A new kind of theme park put Anaheim on the map 57 years ago this week. Three months after Jonas Salk's vaccine removed the domestic threat of polio — and parents' related fear of exposing their children to large crowds — a mid-century entertainment mogul welcomed throngs to what he called “the happiest place on Earth.”

Before Disneyland opened, amusement parks were stay-put versions of traveling carnivals, strewn with roller coasters and Ferris wheels, freak shows and games of chance.

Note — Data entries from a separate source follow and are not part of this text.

Protein glycosylation in Corynespora cassiicola Philippines

Class: Protein modification. Proteins placed by automatic annotation (unreviewed entries).

Member: UDP-N-acetylglucosamine--dolichyl-phosphate N-acetylglucosaminephosphotransferase (EC 2.7.8.15). Genes: BS50DRAFT_572622 (A0A2T2NVW4)
  a di-trans,poly-cis-dolichyl phosphate + UDP-N-acetyl-alpha-D-glucosamine = an N-acetyl-alpha-D-glucosaminyl-diphospho-di-trans,poly-cis-dolichol + UMP [RHEA:13289]
Member: dolichyldiphosphatase (EC 3.6.1.43). Genes: BS50DRAFT_486533 (A0A2T2P061)
  a di-trans,poly-cis-dolichyl diphosphate + H2O = a di-trans,poly-cis-dolichyl phosphate + phosphate + H(+) [RHEA:14385]
Member: dolichyl-phosphate-mannose--protein mannosyltransferase (EC 2.4.1.109). Genes: BS50DRAFT_578903 (A0A2T2N5I9), BS50DRAFT_505851 (A0A2T2N5X9), BS50DRAFT_573302 (A0A2T2NSZ5)
  a di-trans,poly-cis-dolichyl beta-D-mannosyl phosphate + L-seryl-[protein] = 3-O-(alpha-D-mannosyl)-L-seryl-[protein] + a di-trans,poly-cis-dolichyl phosphate + H(+) [RHEA:17377]
  a di-trans,poly-cis-dolichyl beta-D-mannosyl phosphate + L-threonyl-[protein] = 3-O-(alpha-D-mannosyl)-L-threonyl-[protein] + a di-trans,poly-cis-dolichyl phosphate + H(+) [RHEA:53396]
Member: dolichyl-phosphate beta-D-mannosyltransferase (EC 2.4.1.83). Genes: BS50DRAFT_373315 (A0A2T2NNB1)
  a di-trans,poly-cis-dolichyl phosphate + GDP-alpha-D-mannose = a di-trans,poly-cis-dolichyl beta-D-mannosyl phosphate + GDP [RHEA:21184]
Member: dolichyl-diphosphooligosaccharide--protein glycotransferase (EC 2.4.99.18). Genes: BS50DRAFT_563493 (A0A2T2N5V4)
  a di-trans,poly-cis-dolichyl diphosphooligosaccharide + L-asparaginyl-[protein] = N(4)-(oligosaccharide-(1->4)-N-acetyl-beta-D-glucosaminyl-(1->4)-N-acetyl-beta-D-glucosaminyl)-L-asparaginyl-[protein] + a di-trans,poly-cis-dolichyl diphosphate + H(+) [RHEA:22980]
Member: GDP-Man:Man2GlcNAc2-PP-dolichol alpha-1,6-mannosyltransferase (EC 2.4.1.257); GDP-Man:Man1GlcNAc2-PP-dolichol alpha-1,3-mannosyltransferase (EC 2.4.1.132). Genes: BS50DRAFT_561419 (A0A2T2NB20)
  an alpha-D-Man-(1->3)-beta-D-Man-(1->4)-beta-D-GlcNAc-(1->4)-alpha-D-GlcNAc-diphospho-di-trans,poly-cis-dolichol + GDP-alpha-D-mannose = an alpha-D-Man-(1->3)-[alpha-D-Man-(1->6)]-beta-D-Man-(1->4)-beta-D-GlcNAc-(1->4)-alpha-D-GlcNAc-diphospho-di-trans,poly-cis-dolichol + GDP + H(+) [RHEA:29519]
  a beta-D-Man-(1->4)-beta-D-GlcNAc-(1->4)-alpha-D-GlcNAc-diphospho-di-trans,poly-cis-dolichol + GDP-alpha-D-mannose = an alpha-D-Man-(1->3)-beta-D-Man-(1->4)-beta-D-GlcNAc-(1->4)-alpha-D-GlcNAc-diphospho-di-trans,poly-cis-dolichol + GDP + H(+) [RHEA:29515]
Member: GDP-Man:Man3GlcNAc2-PP-dolichol alpha-1,2-mannosyltransferase (EC 2.4.1.131). Genes: BS50DRAFT_576576 (A0A2T2NFA5)
  an alpha-D-Man-(1->3)-[alpha-D-Man-(1->6)]-beta-D-Man-(1->4)-beta-D-GlcNAc-(1->4)-alpha-D-GlcNAc-diphospho-di-trans,poly-cis-dolichol + 2 GDP-alpha-D-mannose = an alpha-D-Man-(1->2)-alpha-D-Man-(1->2)-alpha-D-Man-(1->3)-[alpha-D-Man-(1->6)]-beta-D-Man-(1->4)-beta-D-GlcNAc-(1->4)-alpha-D-GlcNAc-diphospho-di-trans,poly-cis-dolichol + 2 GDP + 2 H(+) [RHEA:29523]
Member: dolichyl-P-Man:Man5GlcNAc2-PP-dolichol alpha-1,3-mannosyltransferase (EC 2.4.1.258). Genes: BS50DRAFT_638870 (A0A2T2NA78)
  an alpha-D-Man-(1->2)-alpha-D-Man-(1->2)-alpha-D-Man-(1->3)-[alpha-D-Man-(1->6)]-beta-D-Man-(1->4)-beta-D-GlcNAc-(1->4)-alpha-D-GlcNAc-diphospho-di-trans,poly-cis-dolichol + a di-trans,poly-cis-dolichyl beta-D-mannosyl phosphate = an alpha-D-Man-(1->2)-alpha-D-Man-(1->2)-alpha-D-Man-(1->3)-[alpha-D-Man-(1->3)-alpha-D-Man-(1->6)]-beta-D-Man-(1->4)-beta-D-GlcNAc-(1->4)-alpha-D-GlcNAc-diphospho-di-trans,poly-cis-dolichol + a di-trans,poly-cis-dolichyl phosphate + H(+) [RHEA:29527]
Member: dolichyl-P-Man:Man7GlcNAc2-PP-dolichol alpha-1,6-mannosyltransferase (EC 2.4.1.260). Genes: BS50DRAFT_559620 (A0A2T2NDJ3)
  an alpha-D-Man-(1->2)-alpha-D-Man-(1->2)-alpha-D-Man-(1->3)-[alpha-D-Man-(1->2)-alpha-D-Man-(1->3)-alpha-D-Man-(1->6)]-beta-D-Man-(1->4)-beta-D-GlcNAc-(1->4)-alpha-D-GlcNAc-diphospho-di-trans,poly-cis-dolichol + a di-trans,poly-cis-dolichyl beta-D-mannosyl phosphate = an alpha-D-Man-(1->2)-alpha-D-Man-(1->2)-alpha-D-Man-(1->3)-[alpha-D-Man-(1->2)-alpha-D-Man-(1->3)-[alpha-D-Man-(1->6)]-alpha-D-Man-(1->6)]-beta-D-Man-(1->4)-beta-D-GlcNAc-(1->4)-alpha-D-GlcNAc-diphospho-di-trans,poly-cis-dolichol + a di-trans,poly-cis-dolichyl phosphate + H(+) [RHEA:29535]
Member: dolichyl-P-Glc:Glc2Man9GlcNAc2-PP-dolichol alpha-1,2-glucosyltransferase (EC 2.4.1.256). Genes: BS50DRAFT_500234 (A0A2T2NEH9)
  an alpha-D-Glc-(1->3)-alpha-D-Glc-(1->3)-alpha-D-Man-(1->2)-alpha-D-Man-(1->2)-alpha-D-Man-(1->3)-[alpha-D-Man-(1->2)-alpha-D-Man-(1->3)-[alpha-D-Man-(1->2)-alpha-D-Man-(1->6)]-alpha-D-Man-(1->6)]-beta-D-Man-(1->4)-beta-D-GlcNAc-(1->4)-alpha-D-GlcNAc-diphospho-di-trans,poly-cis-dolichol + a di-trans,poly-cis-dolichyl beta-D-glucosyl phosphate = a alpha-D-Glc-(1->2)-alpha-D-Glc-(1->3)-alpha-D-Glc-(1->3)-alpha-D-Man-(1->2)-alpha-D-Man-(1->2)-alpha-D-Man-(1->3)-[alpha-D-Man-(1->2)-alpha-D-Man-(1->3)-[alpha-D-Man-(1->2)-alpha-D-Man-(1->6)]-alpha-D-Man-(1->6)]-beta-D-Man-(1->4)-beta-D-GlcNAc-(1->4)-alpha-D-GlcNAc-diphospho-di-trans,poly-cis-dolichol + a di-trans,poly-cis-dolichyl phosphate + H(+) [RHEA:29543]
Member: ditrans,polycis-polyprenyl diphosphate synthase [(2E,6E)-farnesyl diphosphate specific] (EC 2.5.1.87). Genes: BS50DRAFT_576890 (A0A2T2NCA6)
  n isopentenyl diphosphate + (2E,6E)-farnesyl diphosphate = a di-trans,poly-cis-polyprenyl diphosphate + n diphosphate [RHEA:53008]
Member: mannosyl-oligosaccharide 1,2-alpha-mannosidase (EC 3.2.1.113). Genes: BS50DRAFT_659151 (A0A2T2N0Y3), BS50DRAFT_497853 (A0A2T2NHD0), BS50DRAFT_633655 (A0A2T2NRI2)
  N(4)-(alpha-D-Man-(1->2)-alpha-D-Man-(1->2)-alpha-D-Man-(1->3)-[alpha-D-Man-(1->2)-alpha-D-Man-(1->3)-[alpha-D-Man-(1->2)-alpha-D-Man-(1->6)]-alpha-D-Man-(1->6)]-beta-D-Man-(1->4)-beta-D-GlcNAc-(1->4)-beta-D-GlcNAc)-L-asparaginyl-[protein] (N-glucan mannose isomer 9A1,2,3B1,2,3) + 4 H2O = N(4)-(alpha-D-Man-(1->3)-[alpha-D-Man-(1->3)-[alpha-D-Man-(1->6)]-alpha-D-Man-(1->6)]-beta-D-Man-(1->4)-beta-D-GlcNAc-(1->4)-beta-D-GlcNAc)-L-asparaginyl-[protein] (N-glucan mannose isomer 5A1,2) + 4 beta-D-mannose [RHEA:56008]
  N(4)-(alpha-D-Man-(1->2)-alpha-D-Man-(1->2)-alpha-D-Man-(1->3)-[alpha-D-Man-(1->3)-[alpha-D-Man-(1->2)-alpha-D-Man-(1->6)]-alpha-D-Man-(1->6)]-beta-D-Man-(1->4)-beta-D-GlcNAc-(1->4)-beta-D-GlcNAc)-L-asparaginyl-[protein] (N-glucan mannose isomer 8A1,2,3B1,3) + 3 H2O = N(4)-(alpha-D-Man-(1->3)-[alpha-D-Man-(1->3)-[alpha-D-Man-(1->6)]-alpha-D-Man-(1->6)]-beta-D-Man-(1->4)-beta-D-GlcNAc-(1->4)-beta-D-GlcNAc)-L-asparaginyl-[protein] (N-glucan mannose isomer 5A1,2) + 3 beta-D-mannose [RHEA:56028]
Member: mannosyl-oligosaccharide 1,2-alpha-mannosidase (EC 3.2.1.113). Genes: BS50DRAFT_572635 (A0A2T2NVT6)
  N(4)-(alpha-D-Man-(1->2)-alpha-D-Man-(1->2)-alpha-D-Man-(1->3)-[alpha-D-Man-(1->3)-[alpha-D-Man-(1->2)-alpha-D-Man-(1->6)]-alpha-D-Man-(1->6)]-beta-D-Man-(1->4)-beta-D-GlcNAc-(1->4)-beta-D-GlcNAc)-L-asparaginyl-[protein] (N-glucan mannose isomer 8A1,2,3B1,3) + 3 H2O = N(4)-(alpha-D-Man-(1->3)-[alpha-D-Man-(1->3)-[alpha-D-Man-(1->6)]-alpha-D-Man-(1->6)]-beta-D-Man-(1->4)-beta-D-GlcNAc-(1->4)-beta-D-GlcNAc)-L-asparaginyl-[protein] (N-glucan mannose isomer 5A1,2) + 3 beta-D-mannose [RHEA:56028]
  N(4)-(alpha-D-Man-(1->2)-alpha-D-Man-(1->2)-alpha-D-Man-(1->3)-[alpha-D-Man-(1->2)-alpha-D-Man-(1->3)-[alpha-D-Man-(1->2)-alpha-D-Man-(1->6)]-alpha-D-Man-(1->6)]-beta-D-Man-(1->4)-beta-D-GlcNAc-(1->4)-beta-D-GlcNAc)-L-asparaginyl-[protein] (N-glucan mannose isomer 9A1,2,3B1,2,3) + 4 H2O = N(4)-(alpha-D-Man-(1->3)-[alpha-D-Man-(1->3)-[alpha-D-Man-(1->6)]-alpha-D-Man-(1->6)]-beta-D-Man-(1->4)-beta-D-GlcNAc-(1->4)-beta-D-GlcNAc)-L-asparaginyl-[protein] (N-glucan mannose isomer 5A1,2) + 4 beta-D-mannose [RHEA:56008]
Member: polyprenal reductase (EC 1.3.1.94). Genes: BS50DRAFT_599956 (A0A2T2NR94)
  a di-trans,poly-cis-dolichal + NADP(+) = a di-trans,poly-cis-polyprenal + NADPH + H(+) [RHEA:80727]
Other members. Genes: BS50DRAFT_507140 (A0A2T2N3P2), BS50DRAFT_505528 (A0A2T2N6F8), BS50DRAFT_577367 (A0A2T2NAL7), BS50DRAFT_577765 (A0A2T2NBP9), BS50DRAFT_530441 (A0A2T2NC23), BS50DRAFT_591377 (A0A2T2NCM5), BS50DRAFT_576998 (A0A2T2NCV0), BS50DRAFT_575914 (A0A2T2NGG1), BS50DRAFT_528775 (A0A2T2NGH1), BS50DRAFT_602058 (A0A2T2NH08), BS50DRAFT_575050 (A0A2T2NHK6), BS50DRAFT_327785 (A0A2T2NU39), BS50DRAFT_487628 (A0A2T2NWA5), BS50DRAFT_630016 (A0A2T2P2J9), BS50DRAFT_182552 (A0A2T2P6K6), BS50DRAFT_670371 (A0A2T2P871), BS50DRAFT_627238 (A0A2T2P8Z9)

Not even 20 years after Walt Disney defied skeptics and scored a hit with the first feature-length animated movie (“Snow White and the Seven Dwarfs”), he changed the way Americans thought about theme parks. Disneyland was a squeaky-clean, candy-colored family entertainment venue. It evoked sanitized nostalgia for times gone by, with Frontierland and Tom Sawyer’s Island, and offered a glimpse at a streamlined future with the Monorail and Tomorrowland.

Californians of a certain age associate the term "E ticket" not with online flight bookings, but with the coolest rides at the Disneyland of their youth.

Over the years the number of attractions has grown from the original 20, and crowds have grown much bigger than the opening day’s 33,000. But the Disneyland model helped launch an international theme park industry – and helped Orange County gain stature as an international travel destination.